Oltre ad esporre l’acqua a armoniose melodie musicali, Emoto decise anche di analizzare le reazioni dell’acqua esposta a immagini o parole scritte, ad influenze non più percepibili com’era invece il caso della musica. Il ricercatore giapponese espose quindi l’acqua a parole con accezione positiva come amore, gratitudine, grazie e così via, per poi confrontare i risultati con l’acqua esposta a parole negative come brutto, stupido o demonio. Emoto notò che l’acqua a contatto con energie positive aveva generato cristalli armoniosi ed eleganti, mentre a contatto con energie negative aveva dato vita a cristalli informi e privi di bellezza.

Le implicazioni culturali delle ricerche di Emoto sulla memoria dell’acqua

Nonostante le critiche, le teorie di Emoto hanno avuto una notevole risonanza al di fuori della comunità scientifica. Le sue idee sono state particolarmente apprezzate da chi pratica la medicina olistica e condivide il suo approccio omnicomprensivo che vede l’uomo come un insieme di mente, corpo e spirito. Il concetto che l’acqua possa “ricordare” e rispondere alle intenzioni umane si inserisce infatti perfettamente in una visione del mondo in cui mente e materia sono profondamente interconnesse.
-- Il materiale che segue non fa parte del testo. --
One subsystem of Path2Models BMID000000142306, a genome-scale metabolic model of Sinorhizobium meliloti (strain SM11): 22 reactions and 44 genes.
The model assigns no subsystems; reactions are grouped by the KEGG pathway of their KEGG reaction. Arrows are two-way because the pipeline did not curate directions.

reaction | equation | compartment | EC | gene rule | PMID
(S)-3-Hydroxybutanoyl-CoA hydro-lyase | H2O + crotonoyl-CoA(4-) <=> (S)-3-hydroxybutanoyl-CoA(4-) | intracellular | 4.2.1.-, 4.2.1.116, 4.2.1.17, 4.2.1.55 | SM11_chr0159 or SM11_chr3846 or SM11_pD0173 | -
(S)-3-Hydroxybutanoyl-CoA:NAD+ oxidoreductase | H(+) + NADH(2-) + acetoacetyl-CoA(4-) <=> (S)-3-hydroxybutanoyl-CoA(4-) + NAD(+) | intracellular | 1.1.1.157, 1.1.1.211, 1.1.1.35 | SM11_chr0159 or SM11_chr2806 | -
(S)-3-Hydroxybutanoyl-CoA 3-epimerase | (R)-3-hydroxybutanoyl-CoA(4-) <=> (S)-3-hydroxybutanoyl-CoA(4-) | intracellular | 5.1.2.3 | SM11_chr0159 | -
(S)-3-Hydroxybutanoyl-CoA:NADP+ oxidoreductase | H(+) + acetoacetyl-CoA(4-) + NADPH <=> (S)-3-hydroxybutanoyl-CoA(4-) + NADP(+) | intracellular | 1.1.1.157, 1.1.1.35 | SM11_chr2806 or SM11_chr0159 | -
Succinate-semialdehyde:NADP+ oxidoreductase | 2 H(+) + succinate(2-) + NADPH <=> 4-oxobutanoate + H2O + NADP(+) | intracellular | 1.2.1.16, 1.2.1.79 | SM11_pC0616 or SM11_pC1139 or SM11_pC1600 or SM11_pD0744 or SM11_pD1235 | -
(R)-3-Hydroxybutanoyl-CoA:NADP+ oxidoreductase | H(+) + acetoacetyl-CoA(4-) + NADPH <=> (R)-3-hydroxybutanoyl-CoA(4-) + NADP(+) | intracellular | 1.1.1.36 | SM11_chr3389 | -
R04254 | CoA + poly(3-hydroxybutyrate) <=> (R)-3-hydroxybutanoyl-CoA(4-) | intracellular | 2.3.1.- | SM11_chr1674 | -
Succinate-semialdehyde:NAD+ oxidoreductase | 2 H(+) + NADH(2-) + succinate(2-) <=> 4-oxobutanoate + H2O + NAD(+) | intracellular | 1.2.1.16, 1.2.1.24 | SM11_pC0616 or SM11_pC1139 or SM11_pC1600 or SM11_pD0744 or SM11_pD1235 | -
(R)-3-Hydroxybutanoate:NAD+ oxidoreductase | (R)-3-hydroxybutanoate + NAD(+) <=> H(+) + NADH(2-) + acetoacetate | intracellular | 1.1.1.30 | SM11_pD0463 | -
(S)-3-hydroxy-3-methylglutaryl-CoA acetoacetate-lyase (acetyl-CoA-forming) | acetoacetate + acetyl-CoA(4-) <=> (3S)-3-hydroxy-3-methylglutaryl-CoA(5-) | intracellular | 4.1.3.4 | SM11_pD0888 | -
succinyl-CoA:acetoacetate CoA-transferase | acetoacetate + succinyl-CoA(5-) <=> acetoacetyl-CoA(4-) + succinate(2-) | intracellular | 2.8.3.5 | SM11_pC1216 | -
Acetyl-CoA:acetyl-CoA C-acetyltransferase | CoA + acetoacetyl-CoA(4-) <=> 2 acetyl-CoA(4-) | intracellular | 2.3.1.16, 2.3.1.9 | SM11_chr0160 or SM11_chr0541 or SM11_chr1715 or SM11_chr3390 or SM11_pC0858 or SM11_pC1218 | -
(E)-Glutaconate CoA-transferase | H(+) + 2-hydroxyglutarate(2-) + acetyl-CoA(4-) <=> acetate + 2-Hydroxyglutaryl-CoA | intracellular | 2.8.3.12 | SM11_pD0124 or SM11_pD0125 | -
Acetyl-CoA:formate C-acetyltransferase | CoA + pyruvate <=> acetyl-CoA(4-) + formate | intracellular | 1.97.1.4, 2.3.1.54 | SM11_chr2118 or SM11_chr2121 or SM11_chr2122 or SM11_chr2123 or SM11_chr3107 or SM11_chr3227 | -
pyruvate:ferredoxin 2-oxidoreductase (CoA-acetylating) | H(+) + CO(2) + reduced ferredoxin + acetyl-CoA(4-) <=> CoA + oxidized ferredoxin + pyruvate | intracellular | 1.2.7.-, 1.2.7.1 | SM11_chr2118 or SM11_chr2121 or SM11_chr2122 or SM11_chr2123 or SM11_chr3107 or SM11_chr3227 | -
4-aminobutyrate transaminase (pyruvate dependent) | 4-oxobutanoate + L-alanine zwitterion <=> 4-aminobutanoate + pyruvate | intracellular | 2.6.1.-, 2.6.1.96 | SM11_pD1234 or SM11_chr2743 or SM11_pD0743 | -
4-aminobutanoate:2-oxoglutarate aminotransferase | 4-oxobutanoate + L-glutamate <=> 4-aminobutanoate + 2-oxoglutarate | intracellular | 2.6.1.19 | SM11_chr2743 or SM11_pD0743 or SM11_pD1234 | -
pyruvate:pyruvate acetaldehydetransferase (decarboxylating) | H(+) + 2 pyruvate <=> CO(2) + 2-acetyllactate | intracellular | 2.2.1.6, 4.1.3.18 | SM11_chr0193 or SM11_chr1112 or SM11_chr1205 or SM11_chr1206 or SM11_pC0439 | -
(R)-Malate:NAD+ oxidoreductase (decarboxylating) | (R)-malate(2-) + NAD(+) <=> NADH(2-) + CO(2) + pyruvate | intracellular | 1.1.1.83 | SM11_pC0617 | -
Acetoacetate:CoA ligase (AMP-forming) | diphosphate(3-) + acetoacetyl-CoA(4-) + AMP <=> CoA + acetoacetate + ATP | intracellular | 6.2.1.16 | SM11_chr0366 | -
Succinate:ubiquinone oxidoreductase | succinate(2-) + Ubiquinone <=> Ubiquinol + fumarate(2-) | intracellular | 1.3.5.1 | SM11_chr3248 or SM11_chr3249 or SM11_chr3250 or SM11_chr3251 | -
Maleate cis-trans-isomerase | fumarate(2-) <=> maleate(2-) | intracellular | 5.2.1.1 | SM11_pC0455 or SM11_pD1191 | -

Genes: SM11_chr0159, SM11_chr2806, SM11_chr3846, SM11_pD0173, SM11_chr0160, SM11_chr0541, SM11_chr1715, SM11_chr3390, SM11_pC0858, SM11_pC1218, SM11_pD0888, SM11_pD0463, SM11_pC1216, SM11_pC0616, SM11_pC1139, SM11_pC1600, SM11_pD0744, SM11_pD1235, SM11_chr2743, SM11_pD0743, SM11_pD1234, SM11_chr0193, SM11_chr1112, SM11_chr1205, SM11_chr1206, SM11_pC0439, SM11_chr3389, SM11_chr0366, SM11_chr1674, SM11_pC0617, SM11_pC0455, SM11_pD1191, SM11_pD0124, SM11_pD0125, SM11_chr2118, SM11_chr2121, SM11_chr2122, SM11_chr2123, SM11_chr3107, SM11_chr3227, SM11_chr3248, SM11_chr3249, SM11_chr3250, SM11_chr3251

Subsystem: Butanoate metabolism
AGORA2 Campylobacter jejuni subsp jejuni RB922: Pyrimidine synthesis
Organism: Campylobacter jejuni subsp jejuni RB922
9 reactions and 22 genes.

1. Carbamoyl-Phosphate Synthase (Glutamine-Hydrolysing) (CBPS), EC 6.3.5.5
   2 ATP + L-glutamine + H2O + Bicarbonate -> 2 ADP + Carbamoyl phosphate + L-glutamate + 2 H+ + phosphate  (cytosol)
   Genes: (CJMHH2_RS06695 or WP_002851156.1) and (WP_002858661.1 or CJMHH2_RS05510)
   Rhea 18636; KEGG R00575; MetaNetX MNXR96485

2. aspartate carbamoyltransferase (ASPCT), EC 2.1.3.2
   L-aspartate + Carbamoyl phosphate -> N-Carbamoyl-L-aspartate + H+ + phosphate  (cytosol)
   Genes: WP_002852714.1 or CJMHH2_RS01140
   Rhea 20016; KEGG R01397; MetaNetX MNXR96080

3. Dihydroorotase (DHORTS), EC 3.5.2.3
   (S)-dihydroorotate + H2O <-> N-Carbamoyl-L-aspartate + H+  (cytosol)
   Genes: WP_002864549.1 or WP_002852008.1 or CJMHH2_RS09655
   Rhea 24299; KEGG R01993; MetaNetX MNXR97428

4. CTP Synthase (Glutamine) (CTPS2), EC 6.3.4.2
   ATP + L-glutamine + H2O + UTP -> ADP + CTP + L-glutamate + 2 H+ + phosphate  (cytosol)
   Genes: WP_002852200.1 or CJMHH2_RS08630
   Rhea 26429; KEGG R00573; MetaNetX MNXR96945

5. dihydoorotic acid dehydrogenase (quinone8) (DHORD2), EC 1.3.5.2
   (S)-dihydroorotate + Ubiquinone-8 -> Orotate + Ubiquinol-8  (cytosol)
   Genes: CJMHH2_RS06590
   MetaNetX MNXR68704

6. Orotidine-5-phosphate pyrophosphate phosphoribosyltransferase (OROTPT), EC 2.4.2.10
   Orotate + 5-Phospho-alpha-D-ribose 1-diphosphate -> Orotidine 5-phosphate + Diphosphate  (cytosol)
   Genes: (CJMHH2_RS04570 or WP_002851820.1) or (CJMHH2_RS08980 or WP_002851896.1)
   MetaNetX MNXR69599

7. Orotidine-5-Phosphate Decarboxylase (OMPDC), EC 4.1.1.23
   H+ + Orotidine 5-phosphate -> CO2 + UMP  (cytosol)
   Genes: CJMHH2_RS03340 or WP_002858700.1
   Rhea 11599; KEGG R00965; MetaNetX MNXR102190

8. dihydroorotic acid (menaquinone-8) (DHORD5), EC 1.3.5.2
   (S)-dihydroorotate + Menaquinone 8 -> Menaquinol 8 + Orotate  (cytosol)
   Genes: CJMHH2_RS06590
   MetaNetX MNXR26702

9. yUMP synthetase (YUMPS), EC 4.2.1.70
   alpha-D-Ribose 5-phosphate + uracil <-> H2O + Pseudouridine 5-phosphate  (cytosol)
   Genes: (CJMHH2_RS05965 and CJMHH2_RS01120) or (unknown gene and CJMHH2_RS08715 and unknown genes and WP_002853086.1 and unknown gene)
   MetaNetX MNXR70083
One subsystem of 1262818.0 (lanl/friendlyNets), a genome-scale metabolic model of Clostridium sp. CAG:533: 3 reactions.
The model file names no subsystems; reactions are grouped by the subsystem or pathway that their identifiers have in BiGG, VMH, KEGG or MetaCyc.

reaction | equation | compartment | EC | gene rule | PMID
rxn43975_c0 | ATP + Mevalonic acid → (3R)-5-hydroxy-3-methyl-3-(phosphonatooxy)pentanoate + ADP + H+ | cytosol | 2.7.1.185 | - | -
(R)-mevalonate 3-phosphate 5-hosphotransferase | ATP + (3R)-5-hydroxy-3-methyl-3-(phosphonatooxy)pentanoate → (3R)-3-methyl-3,5-bis(phosphonatooxy)pentanoate + ADP + H+ | cytosol | 2.7.1.186 | - | -
rxn41263_c0 | H+ + (3R)-3-methyl-3,5-bis(phosphonatooxy)pentanoate → Isopentenyl phosphate + Phosphate + CO2 | cytosol | 4.1.1.110 | - | -

Subsystem: mevalonate pathway III (archaea)
Biosynthesis of nucleotide sugars - Sphingobacterium daejeonense
KEGG pathway sdj01250
Organism: Sphingobacterium daejeonense (Prokaryotes > Bacteria > Bacteroidota > Sphingobacterium)
Class: Pathway map

## GDP-D-Rha4N biosynthesis, Fru-6P => GDP-D-Rha4N (module M01006, complete in this genome)
(1) D-Fructose 6-phosphate <=> D-Mannose 6-phosphate. D-Mannose 6-phosphate <=> D-Fructose 6-phosphate (R00772, EC 5.3.1.8). Catalysed by mannose-6-phosphate isomerase: algA_1 (NCTC13534_00975).
(2) D-Mannose 6-phosphate <=> D-Mannose 1-phosphate (R01818, EC 5.4.2.8). Catalysed by phosphomannomutase: algC (NCTC13534_04169).
(3) D-Mannose 1-phosphate => GDP-mannose. GTP + D-Mannose 1-phosphate <=> Diphosphate + GDP-mannose (R00885, EC 2.7.7.13). Catalysed by mannose-1-phosphate guanylyltransferase: algA_2 (NCTC13534_05308).
(4) GDP-mannose => GDP-4-dehydro-6-deoxy-D-mannose. GDP-mannose <=> GDP-4-dehydro-6-deoxy-D-mannose + H2O (R00888, EC 4.2.1.47). Catalysed by GDPmannose 4,6-dehydratase: gmd (NCTC13534_04742).
(5) GDP-4-dehydro-6-deoxy-D-mannose => GDP-4-amino-4,6-dideoxy-alpha-D-mannose. GDP-4-amino-4,6-dideoxy-alpha-D-mannose + 2-Oxoglutarate <=> GDP-4-dehydro-6-deoxy-D-mannose + L-Glutamate (R10460, EC 2.6.1.102). Catalysed by perosamine synthetase: arnB_2 (NCTC13534_05288).

## CMP-KDO biosynthesis, ribulose-5P => CMP-KDO (module M00063, complete in this genome)
(1) D-Ribulose 5-phosphate => D-Arabinose 5-phosphate. D-Arabinose 5-phosphate <=> D-Ribulose 5-phosphate (R01530, EC 5.3.1.13). Catalysed by arabinose-5-phosphate isomerase: gutQ (NCTC13534_03132).
(2) D-Arabinose 5-phosphate => 3-Deoxy-D-manno-octulosonate 8-phosphate. 3-Deoxy-D-manno-octulosonate 8-phosphate + Orthophosphate <=> Phosphoenolpyruvate + D-Arabinose 5-phosphate + H2O (R03254, EC 2.5.1.55). Catalysed by 2-dehydro-3-deoxyphosphooctonate aldolase (KDO 8-P synthase): kdsA (NCTC13534_03129).
(3) 3-Deoxy-D-manno-octulosonate 8-phosphate => 3-Deoxy-D-manno-octulosonate. 3-Deoxy-D-manno-octulosonate 8-phosphate + H2O <=> 3-Deoxy-D-manno-octulosonate + Orthophosphate (R03350, EC 3.1.3.45). Catalysed by 3-deoxy-D-manno-octulosonate 8-phosphate phosphatase (KDO 8-P phosphatase): kdsC (NCTC13534_00720).
(4) 3-Deoxy-D-manno-octulosonate => CMP-3-deoxy-D-manno-octulosonate. CTP + 3-Deoxy-D-manno-octulosonate <=> Diphosphate + CMP-3-deoxy-D-manno-octulosonate (R03351, EC 2.7.7.38). Catalysed by 3-deoxy-manno-octulosonate cytidylyltransferase (CMP-KDO synthetase): kpsU (NCTC13534_02905).

## dTDP-L-Rha biosynthesis, Glc-1P => dTDP-L-Rha (module M00793, complete in this genome)
(1) D-Glucose 1-phosphate => dTDP-glucose. dTTP + D-Glucose 1-phosphate <=> Diphosphate + dTDP-glucose (R02328, EC 2.7.7.24). Catalysed by glucose-1-phosphate thymidylyltransferase: rmlA2 (NCTC13534_05300).
(2) dTDP-glucose => dTDP-4-oxo-6-deoxy-D-glucose. dTDP-glucose <=> dTDP-4-oxo-6-deoxy-D-glucose + H2O (R06513, EC 4.2.1.46). Catalysed by dTDP-glucose 4,6-dehydratase: arnA (NCTC13534_05147), rfbB (NCTC13534_05303).
(3) dTDP-4-oxo-6-deoxy-D-glucose <=> dTDP-4-dehydro-beta-L-rhamnose (R06514, EC 5.1.3.13). Catalysed by dTDP-4-dehydrorhamnose 3,5-epimerase: rfbC (NCTC13534_05302).
(4) dTDP-4-dehydro-beta-L-rhamnose => dTDP-L-rhamnose. dTDP-L-rhamnose + NADP+ <=> dTDP-4-dehydro-beta-L-rhamnose + NADPH + H+ (R02777, EC 1.1.1.133). Catalysed by dTDP-4-dehydrorhamnose reductase: strL (NCTC13534_00753), rfbD (NCTC13534_05301).

## UDP-MurNAc biosynthesis, Fru-6P => UDP-MurNAc (module M00995, partly present)
(1) D-Fructose 6-phosphate => D-Glucosamine 6-phosphate. L-Glutamine + D-Fructose 6-phosphate <=> L-Glutamate + D-Glucosamine 6-phosphate (R00768, EC 2.6.1.16). Catalysed by glutamine---fructose-6-phosphate transaminase (isomerizing): glmS (NCTC13534_01633).
(2) D-Glucosamine 6-phosphate => alpha-D-Glucosamine 1-phosphate. Reaction R02060. No gene of this genome is placed on this step.
(3) alpha-D-Glucosamine 1-phosphate => N-Acetyl-alpha-D-glucosamine 1-phosphate. Reaction R05332. No gene of this genome is placed on this step.
(4) N-Acetyl-alpha-D-glucosamine 1-phosphate => UDP-N-acetyl-alpha-D-glucosamine. Reaction R00416. No gene of this genome is placed on this step.
(5) UDP-N-acetyl-alpha-D-glucosamine => UDP-N-acetyl-3-(1-carboxyvinyl)-D-glucosamine. Phosphoenolpyruvate + UDP-N-acetyl-alpha-D-glucosamine <=> UDP-N-acetyl-3-(1-carboxyvinyl)-D-glucosamine + Orthophosphate (R00660, EC 2.5.1.7). Catalysed by UDP-N-acetylglucosamine 1-carboxyvinyltransferase: murA (NCTC13534_04253).
(6) UDP-N-acetyl-3-(1-carboxyvinyl)-D-glucosamine => UDP-N-acetylmuramate. UDP-N-acetylmuramate + NAD+ <=> UDP-N-acetyl-3-(1-carboxyvinyl)-D-glucosamine + NADH + H+ (R03191, EC 1.3.1.98). Catalysed by UDP-N-acetylmuramate dehydrogenase: murB (NCTC13534_04291). Alternatively: UDP-N-acetylmuramate + NADP+ <=> UDP-N-acetyl-3-(1-carboxyvinyl)-D-glucosamine + NADPH + H+ (R03192, EC 1.3.1.98). Catalysed by UDP-N-acetylmuramate dehydrogenase: murB.

## UDP-Glc biosynthesis, Glc => UDP-Glc (module M00549, partly present)
(1) alpha-D-Glucose => alpha-D-Glucose 6-phosphate. ATP + alpha-D-Glucose <=> ADP + alpha-D-Glucose 6-phosphate (R01786, EC 2.7.1.2). Catalysed by glucokinase: glkA (NCTC13534_03467).
(2) alpha-D-Glucose 6-phosphate => D-Glucose 1-phosphate. D-Glucose 1-phosphate <=> alpha-D-Glucose 6-phosphate (R00959, EC 5.4.2.2). Catalysed by phosphoglucomutase: pgcA (NCTC13534_00053).
(3) D-Glucose 1-phosphate => UDP-glucose. Reaction R00289. No gene of this genome is placed on this step.

## UDP-GalNAcA biosynthesis, UDP-GlcNAc => UDP-GalNAcA (module M01036, partly present)
(1) UDP-N-acetyl-alpha-D-glucosamine => UDP-N-acetyl-2-amino-2-deoxy-D-glucuronate. UDP-N-acetyl-alpha-D-glucosamine + 2 NAD+ + H2O <=> UDP-N-acetyl-2-amino-2-deoxy-D-glucuronate + 2 NADH + 2 H+ (R00421, EC 1.1.1.136). Catalysed by UDP-N-acetyl-D-glucosamine/UDP-N-acetyl-D-galactosamine dehydrogenase: tuaD_1 (NCTC13534_05291).
(2) UDP-N-acetyl-2-amino-2-deoxy-D-glucuronate <=> UDP-N-acetyl-D-galactosaminuronic acid. Reaction R08706. No gene of this genome is placed on this step.
(3) From the substrate of step 1: UDP-N-acetyl-alpha-D-glucosamine <=> UDP-N-acetyl-D-galactosamine. Reaction R00418. No gene of this genome is placed on this step.
(4) UDP-N-acetyl-D-galactosamine => UDP-N-acetyl-D-galactosaminuronic acid. UDP-N-acetyl-D-galactosamine + 2 NAD+ + H2O <=> UDP-N-acetyl-D-galactosaminuronic acid + 2 NADH + 2 H+ (R06894, EC 1.1.1.-). Catalysed by UDP-N-acetyl-D-glucosamine/UDP-N-acetyl-D-galactosamine dehydrogenase: tuaD_1.

## CMP-Leg5Ac7Ac biosynthesis, UDP-BacNAc4NAc => CMP-Leg5Ac7Ac (module M01011, partly present)
(1) UDP-N,N'-diacetylbacillosamine => 2,4-Diacetamido-2,4,6-trideoxy-D-mannopyranose. Reaction R10187. No gene of this genome is placed on this step.
(2) 2,4-Diacetamido-2,4,6-trideoxy-D-mannopyranose => N,N'-Diacetyllegionaminate. 2,4-Diacetamido-2,4,6-trideoxy-D-mannopyranose + Phosphoenolpyruvate + H2O <=> N,N'-Diacetyllegionaminate + Orthophosphate (R10304, EC 2.5.1.101). Catalysed by N,N'-diacetyllegionaminate synthase: spsE_1 (NCTC13534_05285), spsE_2 (NCTC13534_05286).
(3) N,N'-Diacetyllegionaminate => CMP-N,N'-diacetyllegionaminate. CTP + N,N'-Diacetyllegionaminate <=> CMP-N,N'-diacetyllegionaminate + Diphosphate (R10182, EC 2.7.7.82). Catalysed by CMP-N,N'-diacetyllegionaminic acid synthase: NCTC13534_05277.

## Further reactions
* Sedoheptulose 7-phosphate <=> D-glycero-beta-D-manno-Heptose 7-phosphate (R05645, EC 5.3.1.28). Catalysed by D-sedoheptulose 7-phosphate isomerase: gmhA1 (NCTC13534_03466).
* Sedoheptulose 7-phosphate <=> D-glycero-alpha-D-manno-Heptose 7-phosphate (R09769, EC 5.3.1.28). Catalysed by D-sedoheptulose 7-phosphate isomerase: gmhA1.
* 1,6-Anhydro-N-acetyl-beta-muramate => N-Acetylmuramic acid 6-phosphate. ATP + 1,6-Anhydro-N-acetyl-beta-muramate + H2O <=> ADP + N-Acetylmuramic acid 6-phosphate (R12755, EC 2.7.1.170). Catalysed by anhydro-N-acetylmuramic acid kinase: anmK (NCTC13534_05583).
* UDP-glucose => UDP-glucuronate. UDP-glucose + H2O + 2 NAD+ <=> UDP-glucuronate + 2 NADH + 2 H+ (R00286, EC 1.1.1.22). Catalysed by UDPglucose 6-dehydrogenase: tuaD_2 (NCTC13534_05293).
* alpha-D-Galactose 1-phosphate => UDP-alpha-D-galactose. UDP-glucose + alpha-D-Galactose 1-phosphate <=> D-Glucose 1-phosphate + UDP-alpha-D-galactose (R00955, EC 2.7.7.12). Catalysed by UDPglucose--hexose-1-phosphate uridylyltransferase: galT_2 (NCTC13534_05166).
* GDP-4-dehydro-6-deoxy-D-mannose => GDP-L-fucose. GDP-L-fucose + NADP+ <=> GDP-4-dehydro-6-deoxy-D-mannose + NADPH + H+ (R05692, EC 1.1.1.271). Catalysed by GDP-L-fucose synthase: fcl (NCTC13534_00305).
* UDP-glucose <=> UDP-alpha-D-galactose (R00291, EC 5.1.3.2). Catalysed by UDP-glucose 4-epimerase: galE_2 (NCTC13534_05148).
* D-Glucose 1-phosphate => ADP-glucose. ATP + D-Glucose 1-phosphate <=> Diphosphate + ADP-glucose (R00948, EC 2.7.7.27). Catalysed by glucose-1-phosphate adenylyltransferase: glgC_1 (NCTC13534_02280).
* alpha-D-Glucose 6-phosphate <=> D-Fructose 6-phosphate (R13199, EC 5.3.1.9). Catalysed by glucose-6-phosphate isomerase: pgi (NCTC13534_05335).
* D-Fructose => D-Fructose 6-phosphate. ATP + D-Fructose <=> ADP + D-Fructose 6-phosphate (R00760, EC 2.7.1.4). Catalysed by fructokinase: iolC (NCTC13534_00145).

## Modules complete in this genome
* CMP-KDO biosynthesis, ribulose-5P => CMP-KDO (M00063)
* dTDP-L-Rha biosynthesis, Glc-1P => dTDP-L-Rha (M00793)
* GDP-L-Fuc biosynthesis, GDP-Man => GDP-L-Fuc (M01016)
* GDP-D-Rha4N biosynthesis, Fru-6P => GDP-D-Rha4N (M01006)
* GDP-Man biosynthesis, Fru-6P => GDP-Man (M01000)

Le immagini dei cristalli d’acqua di Emoto sono state utilizzate in numerose pubblicazioni, conferenze e documentari, diventando simboli potenti di un approccio più spirituale e interconnesso alla vita. Questo ha contribuito a diffondere una maggiore consapevolezza dei benefici che le intenzioni e le energie positive possono avere nella nostra vita quotidiana.


FONTI:

  1. Masaru Emoto, The Hidden Messages in Water, 2004.
  2. Jacques Benveniste, Nature, 1988.